Airin terkejut, seperti tersambar petir di Minggu sore yang tenang, begitu mendengar pertanyaan dari polos dari Zia.
Meski hal itu sudah sering ditanyakan oleh putrinya, tetap saja Airin kelimpungan untuk mencari jawaban yang tepat agar Zia tak menanyakan pertanyaan itu dengan detail.
Apalagi memandang mata bening penuh harap dari Zia, membuatnya tak sanggup untuk melontarkan jawaban yang hanya akan memberikan harapan palsu pada anak semata wayangnya.
"Ayah sedang pergi bekerja. Tapi jangan khawatir, ayah akan segera pulang suatu hari nanti."
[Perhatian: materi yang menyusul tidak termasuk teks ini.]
- D-Glucono-1,5-lactone 6-phosphate <=> 6-Phospho-D-gluconate. D-Glucono-1,5-lactone 6-phosphate + H2O <=> 6-Phospho-D-gluconate (R02035, EC 3.1.1.31). Catalysed by 6-phosphogluconolactonase: AF91_09375.
- 6-Phospho-D-gluconate <=> D-Ribulose 5-phosphate. 6-Phospho-D-gluconate + NADP+ <=> D-Ribulose 5-phosphate + CO2 + NADPH + H+ (R01528, EC 1.1.1.44). Catalysed by 6-phosphogluconate dehydrogenase: AF91_00495, AF91_05485.
- 6-Phospho-D-gluconate <=> D-Ribulose 5-phosphate. 6-Phospho-D-gluconate + NAD+ <=> D-Ribulose 5-phosphate + CO2 + NADH + H+ (R10221, EC 1.1.1.343). Catalysed by 6-phosphogluconate dehydrogenase: AF91_00495, AF91_05485.
- beta-D-Glucose 6-phosphate <=> D-Glucono-1,5-lactone 6-phosphate. beta-D-Glucose 6-phosphate + NAD+ <=> D-Glucono-1,5-lactone 6-phosphate + NADH + H+ (R10907, EC 1.1.1.363). Catalysed by glucose-6-phosphate 1-dehydrogenase: AF91_10320.
- alpha-D-Glucose 6-phosphate <=> beta-D-Fructose 6-phosphate (R02740, EC 5.3.1.9). Catalysed by glucose-6-phosphate isomerase: pgi.
- alpha-D-Glucose 6-phosphate <=> D-Fructose 6-phosphate (R13199, EC 5.3.1.9). Catalysed by glucose-6-phosphate isomerase: pgi.
- D-Glucose 1-phosphate <=> D-Glucose 6-phosphate (R08639, EC 5.4.2.2). Catalysed by phosphoglucomutase: AF91_09170.
- D-Glucose 6-phosphate <=> D-Glucose. ATP + D-Glucose <=> ADP + D-Glucose 6-phosphate (R00299, EC 2.7.1.2). Catalysed by glucokinase: AF91_05590.
- D-Gluconic acid <=> 6-Phospho-D-gluconate. ATP + D-Gluconic acid <=> ADP + 6-Phospho-D-gluconate (R01737, EC 2.7.1.12). Catalysed by gluconokinase: AF91_00500.
- D-Glucose 6-phosphate <=> D-Fructose 6-phosphate (R00771, EC 5.3.1.9). Catalysed by glucose-6-phosphate isomerase: pgi.
- 1D-myo-Inositol 3-phosphate <=> myo-Inositol. 1D-myo-Inositol 3-phosphate + H2O <=> myo-Inositol + Orthophosphate (R01187, EC 3.1.3.25). Catalysed by myo-inositol-1(or 4)-monophosphatase: AF91_07305.
- Starch <=> D-Glucose 1-phosphate. Starch + Orthophosphate <=> Amylose + D-Glucose 1-phosphate (R02111, EC 2.4.1.1). Catalysed by glycogen phosphorylase: AF91_03610.
- Starch <=> Maltose + Dextrin. Starch <=> Dextrin + Maltose (R02112, EC 3.2.1.133). Catalysed by cyclomaltodextrinase / maltogenic alpha-amylase / neopullulanase: AF91_09005.
- Maltodextrin <=> Maltose. Maltodextrin + H2O <=> Maltose (R11262, EC 3.2.1.133). Catalysed by cyclomaltodextrinase / maltogenic alpha-amylase / neopullulanase: AF91_09005.
- L-Threonine <=> 2-Oxobutanoate. L-Threonine <=> 2-Oxobutanoate + Ammonia (R00996, EC 4.3.1.19). Catalysed by threonine dehydratase: AF91_10500.
- Penicillin <=> Penicilloic acid. Penicillin + H2O <=> Penicilloic acid (R06363, EC 3.5.2.6). Catalysed by beta-lactamase class A: AF91_13540.
- Fe-coproporphyrin III <=> Coproporphyrin III. Fe-coproporphyrin III + 2 H+ <=> Coproporphyrin III + Fe2+ (R11329, EC 4.99.1.9). Catalysed by protoporphyrin/coproporphyrin ferrochelatase: AF91_03845.
- AMP <=> ADP. ATP + AMP <=> 2 ADP (R00127, EC 2.7.4.3). Catalysed by adenylate kinase: AF91_12295.
- IMP <=> 1-(5'-Phosphoribosyl)-5-formamido-4-imidazolecarboxamide. IMP + H2O <=> 1-(5'-Phosphoribosyl)-5-formamido-4-imidazolecarboxamide (R01127, EC 3.5.4.10). Catalysed by phosphoribosylaminoimidazolecarboxamide formyltransferase / IMP cyclohydrolase: purH (AF91_05140).
- IMP <=> Xanthosine 5'-phosphate. IMP + NAD+ + H2O <=> Xanthosine 5'-phosphate + NADH + H+ (R01130, EC 1.1.1.205). Catalysed by IMP dehydrogenase: AF91_00445.
- Xanthosine 5'-phosphate <=> Xanthine. Xanthosine 5'-phosphate + Diphosphate <=> Xanthine + 5-Phospho-alpha-D-ribose 1-diphosphate (R02142, EC 2.4.2.22, 2.4.2.8). Catalysed by hypoxanthine phosphoribosyltransferase: AF91_12605; xanthine phosphoribosyltransferase: AF91_08300.
- Xanthosine <=> Xanthine. Xanthosine + Orthophosphate <=> Xanthine + alpha-D-Ribose 1-phosphate (R02297, EC 2.4.2.1). Catalysed by purine-nucleoside phosphorylase: AF91_00700.
- L-Asparagine <=> L-Aspartate. L-Asparagine + H2O <=> L-Aspartate + Ammonia (R00485, EC 3.5.1.1). Catalysed by L-asparaginase: AF91_10855.
- L-Asparagine <=> L-Aspartate. ATP + L-Aspartate + L-Glutamine + H2O <=> AMP + Diphosphate + L-Asparagine + L-Glutamate (R00578, EC 6.3.5.4). Catalysed by asparagine synthase (glutamine-hydrolysing): AF91_02950.
- (S)-Lactate <=> Pyruvate. (S)-Lactate + NAD+ <=> Pyruvate + NADH + H+ (R00703, EC 1.1.1.27). Catalysed by L-lactate dehydrogenase: AF91_02180, ldh (AF91_12650), AF91_12935.
- Ethanol <=> Acetaldehyde. Ethanol + NAD+ <=> Acetaldehyde + NADH + H+ (R00754, EC 1.1.1.1). Catalysed by acetaldehyde dehydrogenase / alcohol dehydrogenase: AF91_10330.
- L-Leucine <=> 4-Methyl-2-oxopentanoate. L-Leucine + 2-Oxoglutarate <=> 4-Methyl-2-oxopentanoate + L-Glutamate (R01090, EC 2.6.1.42). Catalysed by branched-chain amino acid aminotransferase: AF91_03585.
- alpha-D-Glucose <=> beta-D-Glucose (R01602, EC 5.1.3.3). Catalysed by aldose 1-epimerase: AF91_02375.
- beta-D-Glucose <=> beta-D-Glucose 6-phosphate. ATP + beta-D-Glucose <=> ADP + beta-D-Glucose 6-phosphate (R01600, EC 2.7.1.2). Catalysed by glucokinase: AF91_05590.
- Apo-[acyl-carrier protein] <=> Acyl-carrier protein. CoA + Apo-[acyl-carrier protein] <=> Adenosine 3',5'-bisphosphate + Acyl-carrier protein (R01625, EC 2.7.8.7). Catalysed by holo-[acyl-carrier protein] synthase: AF91_12705.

Lagi-lagi hanya kalimat itu yang sanggup Airin katakan pada Zia. Tak sekalipun Airin mengatakan hal yang buruk pada putrinya, berharap Zia mampu melanjutkan hidup tanpa ada dendam yang tumbuh di hati pada sosok sang ayah.
"Benarkah?" Zia semakin antusias mendengar jawaban itu.
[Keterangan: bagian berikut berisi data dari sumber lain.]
## Reaction sequence 2
(1) Pyruvate <=> (S)-2-Acetolactate. (S)-2-Acetolactate + CO2 <=> 2 Pyruvate (R00226, EC 2.2.1.6). Catalysed by acetolactate synthase I/III small subunit: ilvN (JN090_09565).
(2) (S)-2-Acetolactate <=> 3-Hydroxy-3-methyl-2-oxobutanoic acid (R05071, EC 1.1.1.86). Catalysed by ketol-acid reductoisomerase: ilvC (JN090_09570).
(3) 3-Hydroxy-3-methyl-2-oxobutanoic acid <=> (R)-2,3-Dihydroxy-3-methylbutanoate. (R)-2,3-Dihydroxy-3-methylbutanoate + NADP+ <=> 3-Hydroxy-3-methyl-2-oxobutanoic acid + NADPH + H+ (R04440, EC 1.1.1.86). Catalysed by ketol-acid reductoisomerase: ilvC.
- Alternative to steps 2-3: (S)-2-Acetolactate => (R)-2,3-Dihydroxy-3-methylbutanoate. (R)-2,3-Dihydroxy-3-methylbutanoate + NADP+ <=> (S)-2-Acetolactate + NADPH + H+ (R04439, EC 1.1.1.86). Catalysed by ketol-acid reductoisomerase: ilvC.
(4) (R)-2,3-Dihydroxy-3-methylbutanoate <=> 3-Methyl-2-oxobutanoic acid. Reaction R04441. No gene of this genome is placed on this step.
(5) 3-Methyl-2-oxobutanoic acid <=> L-Valine. Reaction R01214. No gene of this genome is placed on this step.
(6) New starting compound: 2-Oxobutanoate <=> (S)-2-Aceto-2-hydroxybutanoate. Pyruvate + 2-Oxobutanoate <=> (S)-2-Aceto-2-hydroxybutanoate + CO2 (R08648, EC 2.2.1.6). Catalysed by acetolactate synthase I/III small subunit: ilvN.
(7) (S)-2-Aceto-2-hydroxybutanoate <=> (R)-3-Hydroxy-3-methyl-2-oxopentanoate (R05069, EC 1.1.1.86). Catalysed by ketol-acid reductoisomerase: ilvC.
(8) (R)-3-Hydroxy-3-methyl-2-oxopentanoate <=> (R)-2,3-Dihydroxy-3-methylpentanoate. (R)-2,3-Dihydroxy-3-methylpentanoate + NADP+ <=> (R)-3-Hydroxy-3-methyl-2-oxopentanoate + NADPH + H+ (R05068, EC 1.1.1.86). Catalysed by ketol-acid reductoisomerase: ilvC.
(9) (R)-2,3-Dihydroxy-3-methylpentanoate <=> (S)-3-Methyl-2-oxopentanoic acid. Reaction R05070. No gene of this genome is placed on this step.
(10) (S)-3-Methyl-2-oxopentanoic acid <=> L-Isoleucine. Reaction R02199. No gene of this genome is placed on this step.

## Reaction sequence 3
(1) Acetyl-CoA + Oxaloacetate <=> Citrate. Citrate + CoA <=> Acetyl-CoA + H2O + Oxaloacetate (R00351, EC 2.3.3.1). Catalysed by citrate synthase: JN090_24905, JN090_24920.
(2) Citrate <=> cis-Aconitate. Citrate <=> cis-Aconitate + H2O (R01325, EC 4.2.1.3). Catalysed by aconitate hydratase A / 2-methylisocitrate dehydratase: acnA (JN090_12845).
(3) cis-Aconitate <=> Isocitrate. Isocitrate <=> cis-Aconitate + H2O (R01900, EC 4.2.1.3). Catalysed by aconitate hydratase A / 2-methylisocitrate dehydratase: acnA.
(4) Isocitrate <=> Glyoxylate. Isocitrate <=> Succinate + Glyoxylate (R00479, EC 4.1.3.1). Catalysed by isocitrate/methylisocitrate lyase: aceA (JN090_02850), aceA (JN090_14170).
(5) Acetyl-CoA + Glyoxylate => (S)-Malate. Reaction R00472 or R00473 then R10612. No gene of this genome is placed on this step.
(6) (S)-Malate <=> Oxaloacetate. (S)-Malate + NAD+ <=> Oxaloacetate + NADH + H+ (R00342, EC 1.1.1.37). Catalysed by malate dehydrogenase: JN090_14615.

"Tentu saja." Airin terpaksa mengembangkan senyumnya agar terlihat meyakinkan.
"Semoga pekerjaan ayah cepat selesai, lalu segera pulang ke rumah. Zia rindu sama ayah," balas Zia.
"Bunda juga rindu .... "
Airin teringat kembali dialognya dengan Zia kala itu. Sempat menaruh harapan besar pada orang yang tak pantas diharapkan.
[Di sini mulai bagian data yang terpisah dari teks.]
Microbial metabolism in diverse environments - Elizabethkingia sp. M8 (part 1 of 2)
KEGG pathway eliz01120
Organism: Elizabethkingia sp. M8 (Prokaryotes > Bacteria > Bacteroidota > Elizabethkingia)
Class: Pathway map

Pentose phosphate pathway (Pentose phosphate cycle) (module M00004, complete in this genome):
(1) beta-D-Glucose 6-phosphate <=> D-Glucono-1,5-lactone 6-phosphate. beta-D-Glucose 6-phosphate + NADP+ <=> D-Glucono-1,5-lactone 6-phosphate + NADPH + H+ (R02736, EC 1.1.1.363, 1.1.1.49). Catalysed by glucose-6-phosphate 1-dehydrogenase: JCR23_02565. Alternatively: beta-D-Glucose 6-phosphate + NAD+ <=> D-Glucono-1,5-lactone 6-phosphate + NADH + H+ (R10907, EC 1.1.1.363). Catalysed by glucose-6-phosphate 1-dehydrogenase: JCR23_02565.
(2) D-Glucono-1,5-lactone 6-phosphate <=> 6-Phospho-D-gluconate. D-Glucono-1,5-lactone 6-phosphate + H2O <=> 6-Phospho-D-gluconate (R02035, EC 3.1.1.31). Catalysed by 6-phosphogluconolactonase: pgl (JCR23_02570); 6-phosphogluconolactonase: JCR23_02285, JCR23_04485.
(3) 6-Phospho-D-gluconate <=> D-Ribulose 5-phosphate. 6-Phospho-D-gluconate + NADP+ <=> D-Ribulose 5-phosphate + CO2 + NADPH + H+ (R01528, EC 1.1.1.44). Catalysed by 6-phosphogluconate dehydrogenase: gndA (JCR23_02560). Alternatively: 6-Phospho-D-gluconate + NAD+ <=> D-Ribulose 5-phosphate + CO2 + NADH + H+ (R10221, EC 1.1.1.343). Catalysed by 6-phosphogluconate dehydrogenase: gndA.
(4) D-Ribulose 5-phosphate <=> D-Xylulose 5-phosphate (R01529, EC 5.1.3.1). Catalysed by ribulose-phosphate 3-epimerase: JCR23_00355.
(5) From the product of step 3: D-Ribulose 5-phosphate <=> D-Ribose 5-phosphate. D-Ribose 5-phosphate <=> D-Ribulose 5-phosphate (R01056, EC 5.3.1.6). Catalysed by ribose 5-phosphate isomerase B: rpiB (JCR23_10330).
(6) D-Ribose 5-phosphate + D-Xylulose 5-phosphate <=> Sedoheptulose 7-phosphate + D-Glyceraldehyde 3-phosphate. Sedoheptulose 7-phosphate + D-Glyceraldehyde 3-phosphate <=> D-Ribose 5-phosphate + D-Xylulose 5-phosphate (R01641, EC 2.2.1.1). Catalysed by transketolase: JCR23_07030, JCR23_07035.
(7) Sedoheptulose 7-phosphate + D-Glyceraldehyde 3-phosphate <=> D-Erythrose 4-phosphate + D-Fructose 6-phosphate (R08575, EC 2.2.1.2). Catalysed by transaldolase: fsa (JCR23_19155).
(8) D-Erythrose 4-phosphate + D-Xylulose 5-phosphate <=> D-Fructose 6-phosphate + D-Glyceraldehyde 3-phosphate. D-Fructose 6-phosphate + D-Glyceraldehyde 3-phosphate <=> D-Erythrose 4-phosphate + D-Xylulose 5-phosphate (R01067, EC 2.2.1.1). Catalysed by transketolase: JCR23_07030, JCR23_07035.
(9) D-Fructose 6-phosphate <=> alpha-D-Glucose 6-phosphate. alpha-D-Glucose 6-phosphate <=> D-Fructose 6-phosphate (R13199, EC 5.3.1.9). Catalysed by glucose-6-phosphate isomerase: pgi (JCR23_11425).
(10) alpha-D-Glucose 6-phosphate <=> beta-D-Glucose 6-phosphate (R02739, EC 5.3.1.9). Catalysed by glucose-6-phosphate isomerase: pgi.

CAM (Crassulacean acid metabolism), dark (module M00168, complete in this genome):
(1) Phosphoenolpyruvate + CO2 <=> Oxaloacetate. Orthophosphate + Oxaloacetate <=> H2O + Phosphoenolpyruvate + CO2 (R00345, EC 4.1.1.31). Catalysed by phosphoenolpyruvate carboxylase: JCR23_18045.
(2) Oxaloacetate <=> (S)-Malate. (S)-Malate + NAD+ <=> Oxaloacetate + NADH + H+ (R00342, EC 1.1.1.37). Catalysed by malate dehydrogenase: JCR23_15615.

Reductive pentose phosphate cycle (Calvin cycle) (module M00165, partly present):
(1) CO2 + D-Ribulose 1,5-bisphosphate <=> 3-Phospho-D-glycerate. Reaction R00024. No gene of this genome is placed on this step.
(2) 3-Phospho-D-glycerate <=> 3-Phospho-D-glyceroyl phosphate. ATP + 3-Phospho-D-glycerate <=> ADP + 3-Phospho-D-glyceroyl phosphate (R01512, EC 2.7.2.3). Catalysed by phosphoglycerate kinase: JCR23_10325.
(3) 3-Phospho-D-glyceroyl phosphate <=> D-Glyceraldehyde 3-phosphate. D-Glyceraldehyde 3-phosphate + Orthophosphate + NAD+ <=> 3-Phospho-D-glyceroyl phosphate + NADH + H+ (R01061, EC 1.2.1.12). Catalysed by glyceraldehyde 3-phosphate dehydrogenase (phosphorylating): gap (JCR23_15215).
(4) D-Glyceraldehyde 3-phosphate <=> Glycerone phosphate (R01015, EC 5.3.1.1). Catalysed by triosephosphate isomerase (TIM): JCR23_03615.
(5) D-Glyceraldehyde 3-phosphate + Glycerone phosphate <=> D-Fructose 1,6-bisphosphate. D-Fructose 1,6-bisphosphate <=> Glycerone phosphate + D-Glyceraldehyde 3-phosphate (R01068, EC 4.1.2.13). Catalysed by fructose-bisphosphate aldolase, class II: fbaA (JCR23_11055).
(6) D-Fructose 1,6-bisphosphate <=> D-Fructose 6-phosphate. D-Fructose 1,6-bisphosphate + H2O <=> D-Fructose 6-phosphate + Orthophosphate (R00762, EC 3.1.3.11). Catalysed by fructose-1,6-bisphosphatase I: fbp (JCR23_06525).
(7) D-Fructose 6-phosphate + D-Glyceraldehyde 3-phosphate <=> D-Erythrose 4-phosphate + D-Xylulose 5-phosphate. Reaction R01067 (JCR23_07030, JCR23_07035), as in step 8 of module M00004.
(8) D-Erythrose 4-phosphate + Glycerone phosphate <=> Sedoheptulose 1,7-bisphosphate. Sedoheptulose 1,7-bisphosphate <=> Glycerone phosphate + D-Erythrose 4-phosphate (R01829, EC 4.1.2.13). Catalysed by fructose-bisphosphate aldolase, class II: fbaA.
(9) From the product of step 7: D-Erythrose 4-phosphate + D-Fructose 6-phosphate <=> Sedoheptulose 7-phosphate + D-Glyceraldehyde 3-phosphate. Reaction R08575 (fsa), as in step 7 of module M00004.
(10) From the product of step 8: Sedoheptulose 1,7-bisphosphate <=> Sedoheptulose 7-phosphate. Reaction R01845. No gene of this genome is placed on this step.
(11) Sedoheptulose 7-phosphate + D-Glyceraldehyde 3-phosphate <=> D-Ribose 5-phosphate + D-Xylulose 5-phosphate. Reaction R01641 (JCR23_07030, JCR23_07035), as in step 6 of module M00004.
(12) D-Ribose 5-phosphate <=> D-Ribulose 5-phosphate. Reaction R01056 (rpiB), as in step 5 of module M00004.
(13) From the product of step 11: D-Xylulose 5-phosphate <=> D-Ribulose 5-phosphate. Reaction R01529 (JCR23_00355), as in step 4 of module M00004.
(14) D-Ribulose 5-phosphate <=> D-Ribulose 1,5-bisphosphate. Reaction R01523. No gene of this genome is placed on this step.

Reductive citrate cycle (Arnon-Buchanan cycle) (module M00173, partly present):
(1) Acetyl-CoA <=> Pyruvate. Reaction R01196 or R10866. No gene of this genome is placed on this step.
(2) Pyruvate <=> Phosphoenolpyruvate. Reaction R00199 or R00206. No gene of this genome is placed on this step.
(3) Phosphoenolpyruvate <=> Oxaloacetate. Reaction R00345 (JCR23_18045), as in step 1 of module M00168.
(4) Oxaloacetate <=> (S)-Malate. Reaction R00342 (JCR23_15615), as in step 2 of module M00168.
(5) (S)-Malate <=> Fumarate. (S)-Malate <=> Fumarate + H2O (R01082, EC 4.2.1.2). Catalysed by fumarate hydratase, class I: JCR23_11320; fumarate hydratase, class II: fumC (JCR23_11305).
(6) Fumarate <=> Succinate. Quinone + Succinate <=> Hydroquinone + Fumarate (R02164, EC 1.3.5.1). Catalysed by succinate dehydrogenase flavoprotein subunit: JCR23_08500, JCR23_16150; succinate dehydrogenase iron-sulfur subunit: JCR23_08490, JCR23_16160; succinate dehydrogenase cytochrome b subunit: JCR23_08505, JCR23_16145.
(7) Succinate <=> Succinyl-CoA. ATP + Succinate + CoA <=> ADP + Orthophosphate + Succinyl-CoA (R00405, EC 6.2.1.5). Catalysed by succinyl-CoA synthetase alpha subunit: sucD (JCR23_05690); succinyl-CoA synthetase beta subunit: sucC (JCR23_15015).
(8) Succinyl-CoA <=> 2-Oxoglutarate. Reaction R01197. No gene of this genome is placed on this step.
(9) 2-Oxoglutarate <=> Isocitrate. Isocitrate + NADP+ <=> 2-Oxoglutarate + CO2 + NADPH + H+ (R00267, EC 1.1.1.42). Catalysed by isocitrate dehydrogenase: JCR23_02415.
(10) Isocitrate <=> cis-Aconitate. Isocitrate <=> cis-Aconitate + H2O (R01900, EC 4.2.1.3). Catalysed by aconitate hydratase: JCR23_11630, acnA (JCR23_17135).
(11) cis-Aconitate <=> Citrate. Citrate <=> cis-Aconitate + H2O (R01325, EC 4.2.1.3). Catalysed by aconitate hydratase: JCR23_11630, acnA.
(12) Citrate <=> (3S)-Citryl-CoA. Reaction R01322. No gene of this genome is placed on this step.
(13) (3S)-Citryl-CoA <=> Oxaloacetate + Acetyl-CoA. Reaction R00354. No gene of this genome is placed on this step.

"Hiks .... " isakkan yang sudah ia tahan sekuat tenaga akhirnya lolos begitu saja dari bibir yang bergetar.
Mendengar isak tangis yang semakin menyayat hati. Pemilik sepasang mata yang sedari tadi hanya memperhatikan, kini akhirnya dengan berani merengkuh tubuh Airin, lalu mendekapnya dalam pelukan penuh sesal.
Aroma maskulin yang sudah sangat Airin hafal mulai menyeruak ke dalam pernafasannya yang sedikit sesak.
Bukannya tenang, tangis Airin malah semakin pecah. Menangis dalam dekapan pria yang sudah menorehkan terlalu banyak luka.
"M-maaf .... "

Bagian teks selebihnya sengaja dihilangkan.